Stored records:
++++++++++++++++++++

A KEGG organism pathway
Organism: Bacillus thuringiensis BMB171 (Prokaryotes > Bacteria > Bacilli > Bacillus)

## Reaction sequence 1
(1) 5-(2-Hydroxyethyl)-4-methylthiazole => 4-Methyl-5-(2-phosphooxyethyl)thiazole. ATP + 5-(2-Hydroxyethyl)-4-methylthiazole <=> ADP + 4-Methyl-5-(2-phosphooxyethyl)thiazole (R04448, EC 2.7.1.50). Catalysed by hydroxyethylthiazole kinase: thiM (BMB171_C0360).
(2) New starting compound: 4-Amino-5-hydroxymethyl-2-methylpyrimidine => 4-Amino-2-methyl-5-(phosphooxymethyl)pyrimidine. ATP + 4-Amino-5-hydroxymethyl-2-methylpyrimidine <=> ADP + 4-Amino-2-methyl-5-(phosphooxymethyl)pyrimidine (R03471, EC 2.7.1.49). Catalysed by hydroxymethylpyrimidine/phosphomethylpyrimidine kinase: thiD1 (BMB171_C0644).
(3) 4-Amino-2-methyl-5-(phosphooxymethyl)pyrimidine => 4-Amino-5-hydroxymethyl-2-methylpyrimidine diphosphate. ATP + 4-Amino-2-methyl-5-(phosphooxymethyl)pyrimidine <=> ADP + 4-Amino-5-hydroxymethyl-2-methylpyrimidine diphosphate (R04509, EC 2.7.4.7). Catalysed by hydroxymethylpyrimidine/phosphomethylpyrimidine kinase: thiD1.
(4) 4-Amino-5-hydroxymethyl-2-methylpyrimidine diphosphate + 4-Methyl-5-(2-phosphooxyethyl)thiazole => Thiamin monophosphate. 4-Amino-5-hydroxymethyl-2-methylpyrimidine diphosphate + 4-Methyl-5-(2-phosphooxyethyl)thiazole <=> Diphosphate + Thiamin monophosphate (R03223, EC 2.5.1.3). Catalysed by thiamine-phosphate pyrophosphorylase: thiE (BMB171_C0361).

## Reaction sequence 2
(1) Sulfur-carrier protein => Adenylyl-[sulfur-carrier protein]. Sulfur-carrier protein + ATP <=> Adenylyl-[sulfur-carrier protein] + Diphosphate (R07459, EC 2.7.7.73). Catalysed by sulfur carrier protein ThiS adenylyltransferase: BMB171_C0643.
(2) Adenylyl-[sulfur-carrier protein] => Thiocarboxy-[sulfur-carrier protein]. [Enzyme]-S-sulfanylcysteine + Adenylyl-[sulfur-carrier protein] + Reduced acceptor <=> AMP + Thiocarboxy-[sulfur-carrier protein] + [Enzyme]-cysteine + Acceptor (R07461, EC 2.8.1.4). Catalysed by tRNA uracil 4-sulfurtransferase: thiI (BMB171_C4287).
(3) New starting compound: Glycine => Iminoglycine. Glycine + Oxygen <=> Iminoglycine + Hydrogen peroxide (R07463, EC 1.4.3.19). Catalysed by glycine oxidase: thiO (BMB171_C0640).
(4) 1-Deoxy-D-xylulose 5-phosphate + Iminoglycine + Thiocarboxy-[sulfur-carrier protein] => 2-[(2R,5Z)-2-Carboxy-4-methylthiazol-5(2H)-ylidene]ethyl phosphate. 1-Deoxy-D-xylulose 5-phosphate + Iminoglycine + Thiocarboxy-[sulfur-carrier protein] <=> 2-[(2R,5Z)-2-Carboxy-4-methylthiazol-5(2H)-ylidene]ethyl phosphate + Sulfur-carrier protein + 2 H2O (R10247, EC 2.8.1.10). Catalysed by thiazole synthase: thiG (BMB171_C0642).
(5) 2-[(2R,5Z)-2-Carboxy-4-methylthiazol-5(2H)-ylidene]ethyl phosphate <=> 2-(2-Carboxy-4-methylthiazol-5-yl)ethyl phosphate (R09977, EC 5.3.99.10). Catalysed by thiazole tautomerase (transcriptional regulator TenI): tenI (BMB171_C0639).
(6) New starting compound: Aminoimidazole ribotide => 4-Amino-2-methyl-5-(phosphooxymethyl)pyrimidine. Aminoimidazole ribotide + S-Adenosyl-L-methionine <=> 4-Amino-2-methyl-5-(phosphooxymethyl)pyrimidine + 5'-Deoxyadenosine + L-Methionine + Formate + CO (R03472, EC 4.1.99.17). Catalysed by phosphomethylpyrimidine synthase: thiC (BMB171_C4822).
(7) 4-Amino-2-methyl-5-(phosphooxymethyl)pyrimidine => 4-Amino-5-hydroxymethyl-2-methylpyrimidine diphosphate. Reaction R04509 (thiD1), as in step 3 of reaction sequence 1.
(8) 4-Amino-5-hydroxymethyl-2-methylpyrimidine diphosphate + 2-(2-Carboxy-4-methylthiazol-5-yl)ethyl phosphate => Thiamin monophosphate. 4-Amino-5-hydroxymethyl-2-methylpyrimidine diphosphate + 2-(2-Carboxy-4-methylthiazol-5-yl)ethyl phosphate <=> Thiamin monophosphate + Diphosphate + CO2 (R10712, EC 2.5.1.3). Catalysed by thiamine-phosphate pyrophosphorylase: thiE.
(9) Thiamin monophosphate => Thiamin diphosphate. Reaction R00617. No gene of this genome is placed on this step.

## Further reactions
  Thiamin monophosphate => Thiamine. Thiamin monophosphate + H2O <=> Thiamine + Orthophosphate (R02135, EC 3.1.3.1, 3.1.3.100). Catalysed by alkaline phosphatase: BMB171_C2687, BMB171_C4009; ribosome biogenesis GTPase / thiamine phosphate phosphatase: rsgA (BMB171_C1791), BMB171_C3526.
  Thiamine => Thiamin diphosphate. ATP + Thiamine <=> AMP + Thiamin diphosphate (R00619, EC 2.7.6.2). Catalysed by thiamine pyrophosphokinase: BMB171_C3524.
  Thiamin diphosphate => Thiamin monophosphate. Thiamin diphosphate + H2O <=> Thiamin monophosphate + Orthophosphate (R00615, EC 3.6.1.-). Catalysed by ribosome biogenesis GTPase / thiamine phosphate phosphatase: rsgA, BMB171_C3526.
  Thiamin diphosphate => Thiamin triphosphate. Thiamin diphosphate + ADP <=> Thiamin triphosphate + AMP (R11319, EC 2.7.4.3). Catalysed by adenylate kinase: adk (BMB171_C0126).
  Thiamine => 4-Amino-5-hydroxymethyl-2-methylpyrimidine + 5-(2-Hydroxyethyl)-4-methylthiazole. Thiamine + H2O <=> 4-Amino-5-hydroxymethyl-2-methylpyrimidine + 5-(2-Hydroxyethyl)-4-methylthiazole + H+ (R02133, EC 3.5.99.2). Catalysed by thiaminase (transcriptional activator TenA): BMB171_C0635, tenA (BMB171_C2313).
  N-Formyl-4-amino-5-aminomethyl-2-methylpyrimidine => 4-Amino-5-aminomethyl-2-methylpyrimidine. N-Formyl-4-amino-5-aminomethyl-2-methylpyrimidine + H2O <=> 4-Amino-5-aminomethyl-2-methylpyrimidine + Formate (R11313, EC 3.5.1.-). Catalysed by formylaminopyrimidine deformylase: BMB171_C0419.
  4-Amino-5-aminomethyl-2-methylpyrimidine => 4-Amino-5-hydroxymethyl-2-methylpyrimidine. 4-Amino-5-aminomethyl-2-methylpyrimidine + H2O <=> 4-Amino-5-hydroxymethyl-2-methylpyrimidine + Ammonia (R09993, EC 3.5.99.2). Catalysed by thiaminase (transcriptional activator TenA): BMB171_C0635, tenA.
  D-Glyceraldehyde 3-phosphate + Pyruvate => 1-Deoxy-D-xylulose 5-phosphate. Pyruvate + D-Glyceraldehyde 3-phosphate <=> 1-Deoxy-D-xylulose 5-phosphate + CO2 (R05636, EC 2.2.1.7). Catalysed by 1-deoxy-D-xylulose-5-phosphate synthase: dxs (BMB171_C3837).
  [Enzyme]-cysteine + L-Cysteine => [Enzyme]-S-sulfanylcysteine. [Enzyme]-cysteine + L-Cysteine <=> [Enzyme]-S-sulfanylcysteine + L-Alanine (R07460, EC 2.8.1.7). Catalysed by cysteine desulfurase: BMB171_C4061, BMB171_C4093, BMB171_C4288.

Name of this pathway: Thiamine metabolism - Bacillus thuringiensis BMB171
KEGG pathway btb00730
Class: Metabolism > Metabolism of cofactors and vitamins

## Modules complete in this genome
  Thiamine salvage pathway, HMP/HET => TMP (M00899)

++++++++++++++++++++

# [Aim of the task]
Take the lines above from the one holding "TenA): BMB171_C0635, tenA." to the last and output them exactly.

# [Exercise answer]
  4-Amino-5-aminomethyl-2-methylpyrimidine => 4-Amino-5-hydroxymethyl-2-methylpyrimidine. 4-Amino-5-aminomethyl-2-methylpyrimidine + H2O <=> 4-Amino-5-hydroxymethyl-2-methylpyrimidine + Ammonia (R09993, EC 3.5.99.2). Catalysed by thiaminase (transcriptional activator TenA): BMB171_C0635, tenA.
  D-Glyceraldehyde 3-phosphate + Pyruvate => 1-Deoxy-D-xylulose 5-phosphate. Pyruvate + D-Glyceraldehyde 3-phosphate <=> 1-Deoxy-D-xylulose 5-phosphate + CO2 (R05636, EC 2.2.1.7). Catalysed by 1-deoxy-D-xylulose-5-phosphate synthase: dxs (BMB171_C3837).
  [Enzyme]-cysteine + L-Cysteine => [Enzyme]-S-sulfanylcysteine. [Enzyme]-cysteine + L-Cysteine <=> [Enzyme]-S-sulfanylcysteine + L-Alanine (R07460, EC 2.8.1.7). Catalysed by cysteine desulfurase: BMB171_C4061, BMB171_C4093, BMB171_C4288.

Name of this pathway: Thiamine metabolism - Bacillus thuringiensis BMB171
KEGG pathway btb00730
Class: Metabolism > Metabolism of cofactors and vitamins

## Modules complete in this genome
  Thiamine salvage pathway, HMP/HET => TMP (M00899)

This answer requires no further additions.